> Work instruction
Where the string "between" shows up in a line of the records, copy that line.

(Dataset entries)
══════════════════════════════

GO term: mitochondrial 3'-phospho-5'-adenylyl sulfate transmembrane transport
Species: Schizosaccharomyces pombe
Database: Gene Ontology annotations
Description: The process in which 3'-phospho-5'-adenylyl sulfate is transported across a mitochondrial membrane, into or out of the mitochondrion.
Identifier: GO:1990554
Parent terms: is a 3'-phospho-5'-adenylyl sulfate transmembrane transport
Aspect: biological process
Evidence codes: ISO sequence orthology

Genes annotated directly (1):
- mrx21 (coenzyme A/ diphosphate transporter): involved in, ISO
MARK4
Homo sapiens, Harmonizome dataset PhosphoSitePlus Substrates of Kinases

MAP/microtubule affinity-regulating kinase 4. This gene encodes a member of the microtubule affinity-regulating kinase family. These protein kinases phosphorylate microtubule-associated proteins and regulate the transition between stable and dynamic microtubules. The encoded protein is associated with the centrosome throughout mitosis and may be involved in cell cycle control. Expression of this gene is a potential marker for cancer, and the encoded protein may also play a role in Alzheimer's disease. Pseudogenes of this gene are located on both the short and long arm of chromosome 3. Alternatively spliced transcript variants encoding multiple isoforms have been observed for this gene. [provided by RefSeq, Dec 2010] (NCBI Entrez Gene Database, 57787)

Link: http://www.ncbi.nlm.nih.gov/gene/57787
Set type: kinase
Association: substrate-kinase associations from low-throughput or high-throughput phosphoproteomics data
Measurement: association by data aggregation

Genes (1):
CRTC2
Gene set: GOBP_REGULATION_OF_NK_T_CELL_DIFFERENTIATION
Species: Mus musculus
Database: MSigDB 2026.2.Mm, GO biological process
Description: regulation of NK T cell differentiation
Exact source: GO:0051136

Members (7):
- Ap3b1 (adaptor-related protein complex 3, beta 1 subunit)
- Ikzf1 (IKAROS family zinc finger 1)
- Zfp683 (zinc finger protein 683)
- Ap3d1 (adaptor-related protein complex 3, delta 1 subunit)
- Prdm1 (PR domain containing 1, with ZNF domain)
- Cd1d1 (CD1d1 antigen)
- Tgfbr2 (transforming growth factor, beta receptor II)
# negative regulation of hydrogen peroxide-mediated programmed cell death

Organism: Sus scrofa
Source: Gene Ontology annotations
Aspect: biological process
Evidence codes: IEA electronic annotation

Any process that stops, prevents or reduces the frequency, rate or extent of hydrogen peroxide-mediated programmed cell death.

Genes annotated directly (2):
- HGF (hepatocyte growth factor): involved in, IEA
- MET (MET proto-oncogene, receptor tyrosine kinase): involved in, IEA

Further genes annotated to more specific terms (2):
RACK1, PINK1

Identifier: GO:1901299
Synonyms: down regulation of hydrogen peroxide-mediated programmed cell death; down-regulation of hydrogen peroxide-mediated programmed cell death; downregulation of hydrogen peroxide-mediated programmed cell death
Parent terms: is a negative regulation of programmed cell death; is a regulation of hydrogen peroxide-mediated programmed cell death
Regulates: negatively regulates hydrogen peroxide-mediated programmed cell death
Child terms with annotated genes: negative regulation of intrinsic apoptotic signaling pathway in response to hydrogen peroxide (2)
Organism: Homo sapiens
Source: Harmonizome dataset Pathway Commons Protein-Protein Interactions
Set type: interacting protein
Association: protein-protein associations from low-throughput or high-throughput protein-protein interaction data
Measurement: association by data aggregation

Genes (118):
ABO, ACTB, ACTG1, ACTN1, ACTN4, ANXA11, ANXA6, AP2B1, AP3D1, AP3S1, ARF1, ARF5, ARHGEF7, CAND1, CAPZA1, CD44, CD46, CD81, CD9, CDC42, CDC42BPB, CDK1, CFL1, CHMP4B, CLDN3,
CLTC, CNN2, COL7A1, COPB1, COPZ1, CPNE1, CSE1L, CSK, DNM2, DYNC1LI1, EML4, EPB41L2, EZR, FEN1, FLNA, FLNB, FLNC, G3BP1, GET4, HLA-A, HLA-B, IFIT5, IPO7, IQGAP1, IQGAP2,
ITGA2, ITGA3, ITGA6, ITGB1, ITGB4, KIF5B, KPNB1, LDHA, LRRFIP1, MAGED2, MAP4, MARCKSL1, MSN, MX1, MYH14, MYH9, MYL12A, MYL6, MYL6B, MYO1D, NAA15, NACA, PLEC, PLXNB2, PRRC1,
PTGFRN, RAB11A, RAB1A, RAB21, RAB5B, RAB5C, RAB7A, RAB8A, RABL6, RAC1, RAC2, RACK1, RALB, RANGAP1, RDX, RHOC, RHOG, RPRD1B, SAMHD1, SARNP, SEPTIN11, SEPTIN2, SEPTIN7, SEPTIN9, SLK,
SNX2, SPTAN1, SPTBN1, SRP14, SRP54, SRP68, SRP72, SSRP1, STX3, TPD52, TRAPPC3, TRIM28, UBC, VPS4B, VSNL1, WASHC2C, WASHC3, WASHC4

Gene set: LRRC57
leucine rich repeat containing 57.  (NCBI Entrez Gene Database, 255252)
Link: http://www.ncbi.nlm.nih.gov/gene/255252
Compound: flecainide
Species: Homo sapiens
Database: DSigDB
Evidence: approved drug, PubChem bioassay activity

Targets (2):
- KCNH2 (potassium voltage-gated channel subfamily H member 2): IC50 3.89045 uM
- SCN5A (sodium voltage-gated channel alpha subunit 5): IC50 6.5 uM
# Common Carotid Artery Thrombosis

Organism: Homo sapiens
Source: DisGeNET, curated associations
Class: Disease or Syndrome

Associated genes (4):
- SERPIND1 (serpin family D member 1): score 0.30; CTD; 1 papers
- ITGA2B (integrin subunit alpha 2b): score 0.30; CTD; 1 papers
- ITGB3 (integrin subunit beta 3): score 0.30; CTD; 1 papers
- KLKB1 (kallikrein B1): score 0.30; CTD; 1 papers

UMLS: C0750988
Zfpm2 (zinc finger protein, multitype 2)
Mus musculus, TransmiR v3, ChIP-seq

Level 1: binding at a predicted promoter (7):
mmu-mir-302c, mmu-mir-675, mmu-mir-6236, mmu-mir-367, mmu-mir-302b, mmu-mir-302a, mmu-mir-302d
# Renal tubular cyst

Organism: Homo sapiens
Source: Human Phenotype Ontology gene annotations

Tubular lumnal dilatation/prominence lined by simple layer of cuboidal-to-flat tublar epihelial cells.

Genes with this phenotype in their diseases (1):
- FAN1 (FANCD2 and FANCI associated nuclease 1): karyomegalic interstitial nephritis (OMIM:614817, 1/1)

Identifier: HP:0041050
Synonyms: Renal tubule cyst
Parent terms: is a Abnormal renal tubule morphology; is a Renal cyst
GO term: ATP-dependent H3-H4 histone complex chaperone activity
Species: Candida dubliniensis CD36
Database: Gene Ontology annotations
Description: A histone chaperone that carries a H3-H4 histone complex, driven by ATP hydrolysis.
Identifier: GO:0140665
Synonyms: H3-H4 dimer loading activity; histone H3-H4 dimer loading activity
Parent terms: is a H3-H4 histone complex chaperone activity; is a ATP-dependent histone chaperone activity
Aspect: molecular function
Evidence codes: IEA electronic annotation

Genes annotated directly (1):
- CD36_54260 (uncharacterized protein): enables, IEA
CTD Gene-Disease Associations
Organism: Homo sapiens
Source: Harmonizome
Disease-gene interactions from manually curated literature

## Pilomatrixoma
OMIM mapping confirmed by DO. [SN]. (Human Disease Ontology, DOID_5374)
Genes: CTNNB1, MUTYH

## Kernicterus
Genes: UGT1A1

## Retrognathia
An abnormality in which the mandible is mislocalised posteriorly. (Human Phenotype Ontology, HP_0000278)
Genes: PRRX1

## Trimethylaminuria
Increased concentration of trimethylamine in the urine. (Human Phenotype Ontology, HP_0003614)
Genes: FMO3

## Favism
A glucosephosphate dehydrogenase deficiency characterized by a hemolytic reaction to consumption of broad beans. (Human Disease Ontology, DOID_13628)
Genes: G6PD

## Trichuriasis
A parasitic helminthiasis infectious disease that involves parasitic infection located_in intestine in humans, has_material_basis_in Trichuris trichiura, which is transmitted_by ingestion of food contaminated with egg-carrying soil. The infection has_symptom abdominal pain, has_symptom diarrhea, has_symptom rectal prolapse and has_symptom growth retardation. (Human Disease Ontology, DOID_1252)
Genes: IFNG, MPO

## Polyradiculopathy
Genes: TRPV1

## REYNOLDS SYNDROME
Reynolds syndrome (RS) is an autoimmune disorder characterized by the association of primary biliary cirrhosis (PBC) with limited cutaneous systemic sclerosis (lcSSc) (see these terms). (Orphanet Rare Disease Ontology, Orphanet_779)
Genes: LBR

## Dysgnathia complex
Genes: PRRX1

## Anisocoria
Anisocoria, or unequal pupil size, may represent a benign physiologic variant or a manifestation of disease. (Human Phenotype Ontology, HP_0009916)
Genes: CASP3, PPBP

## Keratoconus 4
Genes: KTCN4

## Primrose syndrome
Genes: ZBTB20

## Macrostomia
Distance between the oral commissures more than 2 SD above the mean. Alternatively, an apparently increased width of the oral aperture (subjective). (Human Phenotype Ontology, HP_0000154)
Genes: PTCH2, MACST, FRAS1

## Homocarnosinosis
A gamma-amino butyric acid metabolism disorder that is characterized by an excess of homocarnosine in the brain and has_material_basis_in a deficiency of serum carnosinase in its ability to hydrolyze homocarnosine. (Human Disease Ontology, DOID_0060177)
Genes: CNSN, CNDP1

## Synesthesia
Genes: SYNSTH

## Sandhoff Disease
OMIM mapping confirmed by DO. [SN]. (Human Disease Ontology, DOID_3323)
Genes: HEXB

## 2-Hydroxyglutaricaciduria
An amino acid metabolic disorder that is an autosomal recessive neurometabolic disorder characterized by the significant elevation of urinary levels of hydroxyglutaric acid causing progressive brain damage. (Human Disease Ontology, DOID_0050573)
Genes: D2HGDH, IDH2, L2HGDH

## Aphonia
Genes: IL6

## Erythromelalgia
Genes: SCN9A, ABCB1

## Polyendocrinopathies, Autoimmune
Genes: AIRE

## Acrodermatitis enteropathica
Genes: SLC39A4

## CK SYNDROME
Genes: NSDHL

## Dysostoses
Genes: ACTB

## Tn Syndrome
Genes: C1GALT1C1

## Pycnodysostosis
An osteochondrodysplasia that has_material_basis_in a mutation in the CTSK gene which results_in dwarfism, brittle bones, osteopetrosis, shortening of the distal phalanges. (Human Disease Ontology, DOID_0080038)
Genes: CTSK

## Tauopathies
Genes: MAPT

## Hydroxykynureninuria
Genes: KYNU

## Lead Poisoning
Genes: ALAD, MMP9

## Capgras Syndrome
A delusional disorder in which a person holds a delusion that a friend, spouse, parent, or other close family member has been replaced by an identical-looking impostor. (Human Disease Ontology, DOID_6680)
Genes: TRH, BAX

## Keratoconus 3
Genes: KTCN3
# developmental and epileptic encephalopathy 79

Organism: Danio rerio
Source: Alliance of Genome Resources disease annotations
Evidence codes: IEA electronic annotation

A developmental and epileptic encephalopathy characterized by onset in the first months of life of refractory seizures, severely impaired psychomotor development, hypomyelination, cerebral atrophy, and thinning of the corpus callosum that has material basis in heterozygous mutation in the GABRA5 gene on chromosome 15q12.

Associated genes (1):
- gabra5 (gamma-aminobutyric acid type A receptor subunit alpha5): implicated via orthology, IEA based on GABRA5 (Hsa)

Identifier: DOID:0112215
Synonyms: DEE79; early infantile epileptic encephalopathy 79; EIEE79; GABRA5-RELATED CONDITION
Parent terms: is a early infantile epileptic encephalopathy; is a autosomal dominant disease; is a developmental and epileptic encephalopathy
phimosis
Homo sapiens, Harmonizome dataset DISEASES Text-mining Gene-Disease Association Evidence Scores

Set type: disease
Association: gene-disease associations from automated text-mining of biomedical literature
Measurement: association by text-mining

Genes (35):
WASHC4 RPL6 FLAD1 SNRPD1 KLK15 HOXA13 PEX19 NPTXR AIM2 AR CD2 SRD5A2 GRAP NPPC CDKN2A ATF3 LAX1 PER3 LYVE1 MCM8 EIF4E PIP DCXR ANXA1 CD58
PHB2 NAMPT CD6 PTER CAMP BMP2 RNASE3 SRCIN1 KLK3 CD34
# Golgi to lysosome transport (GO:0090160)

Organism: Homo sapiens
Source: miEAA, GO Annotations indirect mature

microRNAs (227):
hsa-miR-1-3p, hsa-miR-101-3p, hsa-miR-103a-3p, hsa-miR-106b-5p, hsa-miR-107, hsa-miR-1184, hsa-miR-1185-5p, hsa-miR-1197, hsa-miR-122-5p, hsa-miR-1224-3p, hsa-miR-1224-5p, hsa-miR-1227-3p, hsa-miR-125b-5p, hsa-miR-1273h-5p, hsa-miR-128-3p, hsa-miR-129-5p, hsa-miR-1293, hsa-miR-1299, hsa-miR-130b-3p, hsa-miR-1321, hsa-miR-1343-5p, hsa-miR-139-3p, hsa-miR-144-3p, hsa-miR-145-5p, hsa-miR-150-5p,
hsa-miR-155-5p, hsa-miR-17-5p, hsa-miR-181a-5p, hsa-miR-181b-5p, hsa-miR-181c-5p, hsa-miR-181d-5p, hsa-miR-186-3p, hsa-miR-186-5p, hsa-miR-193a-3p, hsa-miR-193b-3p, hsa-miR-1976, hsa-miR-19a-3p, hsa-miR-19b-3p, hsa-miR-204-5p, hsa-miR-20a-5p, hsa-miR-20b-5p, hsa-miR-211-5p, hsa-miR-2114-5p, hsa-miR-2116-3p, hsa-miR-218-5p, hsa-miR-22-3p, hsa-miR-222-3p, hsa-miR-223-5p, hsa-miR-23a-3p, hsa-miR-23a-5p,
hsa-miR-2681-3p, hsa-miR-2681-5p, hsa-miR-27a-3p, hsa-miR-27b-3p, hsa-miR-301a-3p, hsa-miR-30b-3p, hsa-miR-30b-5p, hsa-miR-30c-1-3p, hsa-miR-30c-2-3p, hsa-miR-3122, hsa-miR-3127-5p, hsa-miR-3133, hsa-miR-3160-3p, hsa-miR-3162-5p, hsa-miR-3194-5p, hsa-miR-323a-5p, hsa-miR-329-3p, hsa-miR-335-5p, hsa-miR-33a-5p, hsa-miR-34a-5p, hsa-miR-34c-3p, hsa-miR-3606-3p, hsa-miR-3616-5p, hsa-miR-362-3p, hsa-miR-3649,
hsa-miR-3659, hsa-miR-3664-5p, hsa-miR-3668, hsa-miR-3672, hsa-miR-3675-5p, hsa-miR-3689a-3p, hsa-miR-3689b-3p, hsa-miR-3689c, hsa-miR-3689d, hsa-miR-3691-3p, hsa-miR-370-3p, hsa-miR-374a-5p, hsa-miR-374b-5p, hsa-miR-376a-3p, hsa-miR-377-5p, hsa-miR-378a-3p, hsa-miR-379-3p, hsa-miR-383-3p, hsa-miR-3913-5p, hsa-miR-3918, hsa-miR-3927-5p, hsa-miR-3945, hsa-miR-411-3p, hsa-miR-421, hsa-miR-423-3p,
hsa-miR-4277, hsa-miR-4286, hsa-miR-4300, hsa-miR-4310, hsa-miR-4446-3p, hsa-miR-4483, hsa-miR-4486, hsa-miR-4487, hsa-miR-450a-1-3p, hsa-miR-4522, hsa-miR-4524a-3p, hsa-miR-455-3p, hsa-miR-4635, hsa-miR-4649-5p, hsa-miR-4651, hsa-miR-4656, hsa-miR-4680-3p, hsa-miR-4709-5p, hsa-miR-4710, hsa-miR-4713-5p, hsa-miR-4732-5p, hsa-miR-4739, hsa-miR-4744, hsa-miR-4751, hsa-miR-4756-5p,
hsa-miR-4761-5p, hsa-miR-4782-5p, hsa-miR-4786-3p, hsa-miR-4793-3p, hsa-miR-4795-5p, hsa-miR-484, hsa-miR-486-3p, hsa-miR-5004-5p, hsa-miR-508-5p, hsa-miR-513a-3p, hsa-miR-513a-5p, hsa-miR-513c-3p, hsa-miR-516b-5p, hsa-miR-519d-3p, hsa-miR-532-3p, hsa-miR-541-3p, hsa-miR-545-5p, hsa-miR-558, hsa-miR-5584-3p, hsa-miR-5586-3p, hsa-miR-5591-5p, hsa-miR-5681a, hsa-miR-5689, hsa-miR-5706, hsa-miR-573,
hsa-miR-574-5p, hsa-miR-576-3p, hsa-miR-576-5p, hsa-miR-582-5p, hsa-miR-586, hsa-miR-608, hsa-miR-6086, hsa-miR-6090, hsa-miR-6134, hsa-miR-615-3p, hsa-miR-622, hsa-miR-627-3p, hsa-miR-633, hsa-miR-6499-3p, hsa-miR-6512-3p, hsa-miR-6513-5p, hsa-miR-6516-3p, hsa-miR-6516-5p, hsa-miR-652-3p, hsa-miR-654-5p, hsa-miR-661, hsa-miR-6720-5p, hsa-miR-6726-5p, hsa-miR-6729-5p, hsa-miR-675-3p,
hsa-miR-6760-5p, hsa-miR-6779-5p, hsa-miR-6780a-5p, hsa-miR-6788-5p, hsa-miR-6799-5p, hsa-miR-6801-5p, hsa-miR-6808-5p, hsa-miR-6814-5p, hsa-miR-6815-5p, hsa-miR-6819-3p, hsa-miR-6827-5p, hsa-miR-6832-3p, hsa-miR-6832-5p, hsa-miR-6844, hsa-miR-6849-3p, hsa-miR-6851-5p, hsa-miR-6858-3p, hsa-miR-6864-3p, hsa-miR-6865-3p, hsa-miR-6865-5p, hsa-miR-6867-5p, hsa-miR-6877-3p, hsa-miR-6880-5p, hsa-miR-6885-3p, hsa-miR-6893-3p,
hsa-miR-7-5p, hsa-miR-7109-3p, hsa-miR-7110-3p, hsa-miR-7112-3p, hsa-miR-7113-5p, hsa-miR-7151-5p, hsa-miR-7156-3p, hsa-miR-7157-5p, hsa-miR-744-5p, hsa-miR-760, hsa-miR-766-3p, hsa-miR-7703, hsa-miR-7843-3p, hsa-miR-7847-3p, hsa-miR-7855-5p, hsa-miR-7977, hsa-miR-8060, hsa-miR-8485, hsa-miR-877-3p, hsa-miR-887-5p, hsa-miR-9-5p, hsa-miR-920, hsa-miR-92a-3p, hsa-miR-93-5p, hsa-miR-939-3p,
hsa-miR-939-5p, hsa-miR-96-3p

══════════════════════════════

> Finished exercise
MAP/microtubule affinity-regulating kinase 4. This gene encodes a member of the microtubule affinity-regulating kinase family. These protein kinases phosphorylate microtubule-associated proteins and regulate the transition between stable and dynamic microtubules. The encoded protein is associated with the centrosome throughout mitosis and may be involved in cell cycle control. Expression of this gene is a potential marker for cancer, and the encoded protein may also play a role in Alzheimer's disease. Pseudogenes of this gene are located on both the short and long arm of chromosome 3. Alternatively spliced transcript variants encoding multiple isoforms have been observed for this gene. [provided by RefSeq, Dec 2010] (NCBI Entrez Gene Database, 57787)
Distance between the oral commissures more than 2 SD above the mean. Alternatively, an apparently increased width of the oral aperture (subjective). (Human Phenotype Ontology, HP_0000154)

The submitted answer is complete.